I saw an fellow mom the other day while browsing my favorite store. We aren’t super close, but we both know the enough about each other through social media and the occasional meet up to talk over coffee.
She knows I’m a divorced, working mom and she’s in the same boat. Because of that, when we see each other there’s a level of comfort that allows us to let it all hang out like an unbuttoned pair of Levi’s after Thanksgiving dinner.
I asked her how she was and she replied with the standard, “Good.”
Then she returned the question, and I said I was great. Which was a total lie.
She stopped, her eyes dropped to the floor, and she laughed. Then she looked up at me and said,”Actually, I’m really shitty.”
And oh my fucking God, the relief I felt pouring out of me because we could actually have a real, raw conversation made me realize when I lied between my clenched jaw about how fucking fabulous I was, my shoulders were tense and I probably wasn’t breathing properly.
I didn’t know how badly I needed to tell someone that I was hanging on by a thread that week. How badly I needed to really be seen. How badly I needed to just be real.
We’ve become so used to rushing through our days, white-knuckling it through life to make it to the next thing, we have become immune to taking a second to be truthful about how we feel.
The other mom and I only talked for a few minutes — she was late for something and my daughter was in the dressing room trying on her 45th dress for an upcoming dance — but in those five minutes, my day changed dramatically. I’m hoping her day did too. After all, she must have needed to talk about it or she wouldn’t have let me into her world, and I feel lucky I was there to help her.
I certainly wasn’t happy she was struggling and having a hard time wading through this life of hers by any means. But I noticed right away how my pulse slowed down immediately after joining her in the “let’s get real about how we are really doing” club.
I felt cleansed because I knew I wasn’t alone. It felt amazing to tell the truth and not walk through the store saying I was fine, feeling like a frozen version of myself, before trying on some heels and leaving feeling like a shriveled up skin pod. But that is exactly what would have happened had she not peeled off her mask and admitted she, in fact, was not “fine” and no, life wasn’t great at all.

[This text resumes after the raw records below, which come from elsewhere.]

A KEGG ortholog group

Reactions catalysed:
- 5'-Methylthioadenosine + Orthophosphate <=> Adenine + S-Methyl-5-thio-D-ribose 1-phosphate (R01402)

Pathways:
- Cysteine and methionine metabolism (map00270)
- Metabolic pathways (map01100)

Modules:
- Methionine salvage pathway (M00034)

Diseases:
- Diaphyseal medullary stenosis with malignant fibrous histiocytoma (H02735)

Functional classification:
- Enzymes > 2. Transferases > 2.4  Glycosyltransferases > 2.4.2  Pentosyltransferases > 2.4.2.28  S-methyl-5'-thioadenosine phosphorylase

Name of this ortholog: 5'-methylthioadenosine phosphorylase
KEGG ortholog K00772
Symbol: mtaP, MTAP
EC: 2.4.2.28

Genes in model organisms:
- Homo sapiens (human): MTAP
- Mus musculus (house mouse): Mtap
- Drosophila melanogaster (fruit fly): CG31115, Mtap
- Caenorhabditis elegans (nematode): B0228.7
- Saccharomyces cerevisiae (budding yeast): MEU1
- Rattus norvegicus (rat): Mtap
- Danio rerio (zebrafish): mtap
- Schizosaccharomyces pombe (fission yeast): mta1
- Mycobacterium tuberculosis H37Rv: Rv0535
- Synechocystis sp. PCC 6803: sll0135

Cross-references:
- COG: COG0005
- GO: 0017061

References:
- Garbers DL. Demonstration of 5'-methylthioadenosine phosphorylase activity in various rat tissues. Some properties of the enzyme from rat lung. Biochim Biophys Acta 523:82-93 (1978) PMID:415762
Caption: Proposed galantamine biosynthetic pathway in Lycoris radiata. Enzymes involved in each conversion reaction are indicated in pink. Asterisks indicate the genes used in expression analysis. Galantamine content measured using high-performance liquid chromatography is indicated in red. PAL, phenylalanine ammonia-lyase; C4H, trans-cinnamate 4-monooxygenase; C3H, p-coumarate 3-hydroxylase; TYDC, tyrosine decarboxylase; NNR, noroxomaritidine/norcraugsodine reductase; N4OMT, norbelladine 4′-O-methyltransferase, CYP96T1, noroxomaritidin synthase 1.
Paper: Metabolic Profiling of Primary Metabolites and Galantamine Biosynthesis in Wounded Lycoris radiata Callus. Chang Ha Park, et al. Plants (Basel). 2020 Nov;9(11):1616. PMC7699913, F1
Pathway figure: Proposed galantamine biosynthetic pathway in Lycoris radiata
p21-activated kinase 2
KEGG ortholog K04410
Symbol: PAK2
EC: 2.7.11.1

Pathways:
MAPK signaling pathway (map04010)
ErbB signaling pathway (map04012)
Ras signaling pathway (map04014)
Axon guidance (map04360)
Focal adhesion (map04510)
IgSF CAM signaling (map04517)
T cell receptor signaling pathway (map04660)
Regulation of actin cytoskeleton (map04810)
Pathogenic Escherichia coli infection (map05130)
Human immunodeficiency virus 1 infection (map05170)
Renal cell carcinoma (map05211)

Diseases:
Knobloch syndrome (H02074)

Functional classification:
KEGG Orthology (KO) > Brite Hierarchies > Protein families: metabolism > Protein kinases
Enzymes > 2. Transferases > 2.7  Transferring phosphorus-containing groups > 2.7.11  Protein-serine/threonine kinases > 2.7.11.1  non-specific serine/threonine protein kinase
Protein kinases > Serine/threonine kinases: STE group > STE20 family

Genes in model organisms:
Homo sapiens (human): PAK2
Mus musculus (house mouse): Pak2
Rattus norvegicus (rat): Pak2
Danio rerio (zebrafish): pak2a, pak2b

References:
Martin GA et al. A novel serine kinase activated by rac1/CDC42Hs-dependent autophosphorylation is related to PAK65 and STE20. EMBO J 14:1970-8 (1995) PMID:7744004
Organism: Homo sapiens
Category: Metabolite Pathway / Drug Action

Summary:
Verapamil is a phenylalkylamine calcium channel blocker (CCB) or antagonist. There are at least five different types of calcium channels in Homo sapiens: L-, N-, P/Q-, R- and T-type. CCBs target L-type calcium channels, the major channel in muscle cells that mediates contraction. Verapamil, an organic cation, is thought to primarily block L-type calcium channels in their open state by interfering with the binding of calcium ions to the extracellular opening of the channel. It is one of only two clinically used CCBs that are cardioselective. Verapamil and diltiazem and, the other cardioselective CCB, shows greater activity against cardiac calcium channels than those of the peripheral vasculature. Other CCBs, such as nifedipine and amlodipine, have little to no effect on cardiac cells (cardiac myocytes and cells of the SA and AV nodes). Due to its cardioselective properties, verapamil may be used to treat arrhythmias (e.g. atrial fibrillation) as well as hypertension. The first part of this pathway depicts the pharmacological action of verapamil on cardiac myocytes and peripheral arterioles and coronary arteries. Verapamil decreases cardiac myocyte contractility by inhibiting the influx of calcium ions. Calcium ions entering the cell through L-type calcium channels bind to calmodulin. Calcium-bound calmodulin then binds to and activates myosin light chain kinase (MLCK). Activated MLCK catalyzes the phosphorylation of the regulatory light chain subunit of myosin, a key step in muscle contraction. Signal amplification is achieved by calcium-induced calcium release from the sarcoplasmic reticulum through ryanodine receptors. Inhibition of the initial influx of calcium decreases the contractile activity of cardiac myocytes and results in an overall decreased force of contraction by the heart. Verapamil affects smooth muscle contraction and subsequent vasoconstriction in peripheral arterioles and coronary arteries by the same mechanism. Decreased cardiac contractility and vasodilation lower blood pressure. The second part of this pathway illustrates the effect of calcium channel antagonism on the cardiac action potentials. Contractile activity of cardiac myocytes is elicited via action potentials mediated by a number of ion channel proteins. During rest, or diastole, cells maintain a negative membrane potential; i.e. the inside of the cell is negatively charged relative to the cellsŠ—È extracellular environment. Membrane ion pumps, such as the sodium-potassium ATPase and sodium-calcium exchanger (NCX), maintain low intracellular sodium (5 mM) and calcium (100 nM) concentrations and high intracellular potassium (140 mM) concentrations. Conversely, extracellular concentrations of sodium (140 mM) and calcium (1.8 mM) are relatively high and extracellular potassium concentrations are low (5 mM). At rest, the cardiac cell membrane is impermeable to sodium and calcium ions, but is permeable to potassium ions via inward rectifier potassium channels (I-K1), which allow an outward flow of potassium ions down their concentration gradient. The positive outflow of potassium ions aids in maintaining the negative intracellular electric potential. When cells reach a critical threshold potential, voltage-gated sodium channels (I-Na) open and the rapid influx of positive sodium ions into the cell occurs as the ions travel down their electrochemical gradient. This is known as the rapid depolarization or upstroke phase of the cardiac action potential. Sodium channels then close and rapidly activated potassium channels such as the voltage-gated transient outward delayed rectifying potassium channel (I-Kto) and the voltage-gated ultra rapid delayed rectifying potassium channel (I-Kur) open. These events make up the early repolarization phase during which potassium ions flow out of the cell and sodium ions are continually pumped out. During the next phase, known as the plateau phase, calcium L-type channels (I-CaL) open and the resulting influx of calcium ions roughly balances the outward flow of potassium channels. During the final repolarization phase, the voltage-gated rapid (I-Kr) and slow (I-Ks) delayed rectifying potassium channels open increasing the outflow of potassium ions and repolarizing the cell. The extra sodium and calcium ions that entered the cell during the action potential are extruded via sodium-potassium ATPases and NCX and intra- and extracellular ion concentrations are restored. In specialized pacemaker cells, gradual depolarization to threshold occurs via funny channels (I-f). Blocking L-type calcium channels decreases conduction and increases the refractory period. VerapamilŠ—Ès effects on pacemaker cells enable its use as a rate-controlling agent in atrial fibrillation.

Reactions and transport:
1. Transport: 3 Sodium [Extracellular Space] + Calcium [Cytosol] => Calcium [Extracellular Space] + 3 Sodium [Cytosol]; transporter: Sodium/calcium exchanger 1 (SLC8A1)
2. Transport: Potassium [Cytosol] => Potassium [Extracellular Space]; transporter: Potassium channel subfamily K member 1 (KCNK1), ATP-sensitive inward rectifier potassium channel (IKATP) (KCNJ8, ABCC8, KCNJ11, ABCC9), Voltage-gated rapid delayed rectifying potassium channel (IKr) (KCNE2, KCNH2, ALG10B), Inward rectifier potassium channel (IK1) (KCNJ2, KCNJ4), Voltage-gated slow delayed rectifying potassium channel (IK5) (KCNQ1, KCNE1), Voltage-gated ultra rapid delayed rectifying potassium channel (DLG1, KCNA5), Voltage-gated rapidly activating transient outward delayed rectifying potassium channel (IKto) (KCNIP2, KCND3), Acetylcholine-activated potassium channel (IKACh) (KCNJ5, KCNJ3)
3. Transport: Sodium [Extracellular Space] + Potassium [Cytosol] => Sodium [Cytosol] + Potassium [Extracellular Space]; transporter: Potassium/sodium hyperpolarization-activated cyclic nucleotide-gated channel 4 (HCN4)
4. Transport: 3 Sodium [Cytosol] + 2 Potassium [Extracellular Space] => 3 Sodium [Extracellular Space] + 2 Potassium [Cytosol]; transporter: Sodium/potassium ATPase (ATP1B2, ATP1A1, ATP1B1, FXYD2, ATP1A4, ATP1A2, ATP1B3, ATP1A3)
5. Transport: Sodium [Extracellular Space] => Sodium [Cytosol]; transporter: Voltage-gated sodium channel (INa) (SCN5A, SNTB1, SNTB2, SNTA1)
6. Transport: Verapamil => Verapamil [Cell Membrane]
7. Transport: Calcium [Extracellular Space] => Calcium [Cytosol]; transporter: Voltage-gated T-type calcium channel (ICaT) (CACNA1G, CACNA1H), Voltage-depenent L-type calcium channel (CACNA2D2, CACNB1, CACNA1C)
8. Transport: Calcium [Cytosol] => Calcium [sarcoplasmic reticulum]; transporter: Ryanodine receptor 2 (RYR2)
9. Adenosine triphosphate [Cardiomyocyte, Cytosol] + Water [Cardiomyocyte, Cytosol] + Calcium [Cardiomyocyte, Cytosol] => Adenosine diphosphate [Cardiomyocyte, Cytosol] + Phosphate [Cardiomyocyte, Cytosol] + Calcium [Cardiomyocyte, sarcoplasmic reticulum]; catalyst: Sarcoplasmic/endoplasmic reticulum calcium ATPase 2 (ATP2A2) in sarcoplasmic reticulum; EC 3.6.3.8
10. Troponin + Calcium => Calcium_Troponin; in Cytoplasm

We are not robots. We don’t need to put a positive spin on everything despite all the positive, uplifting memes that are getting tossed around about choosing happiness. And for fuck’s sake, we are not always good, or great, or fine, or whatever code word we use when we are feeling like a useless bag of dicks but think we need to cover it up lest we make anyone uncomfortable or someone actually see as as a human being.
You can be grateful for all you have and still feel like life is trying to get you right in the Achilles’ heel.
I know it’s okay to not be fine, I know it. But for some reason, it’s harder to admit that to others. Which is why I’m so grateful this woman took it a step further and made me realize it’s okay to be real about it too.
Not only did I feel lighter for being my real self that day, but I also realized that real conversations, where I can actually share how I’m really feeling, are the only conversations I want to have. Shame on me for saying I was great when I felt like I’d been put through the garbage disposal that day. From now now, I’m going to tell someone if I’m having a bad day (or month) instead of painting a glossy picture all over the damn place.
Being real doesn’t mean you have to go into the grittiness and deep corners of your life, divulging every detail. It doesn’t mean you have to unload all your drama, either.
But simply letting someone into your world a little bit and not feeling like you have to conceal your way through your days — especially if you have the opportunity to talk with someone who is willing to take a few minutes out of their life to let you know they are there, they understand, and yes, life can be a shitshow for them too — wouldn’t you rather get in that lane?
It’s not easy and can make us feel vulnerable and weak, but it’s not weak at all. It’s a sign of strength to admit you are breakable — we all are.
And by admitting that you’re having a shitty day or struggling lately, you give others permission to be real too. Sometimes it’s all someone needs to get through the rest of their day.Who knows, you just might lift someone’s spirits a bit — just like that other mom did for me.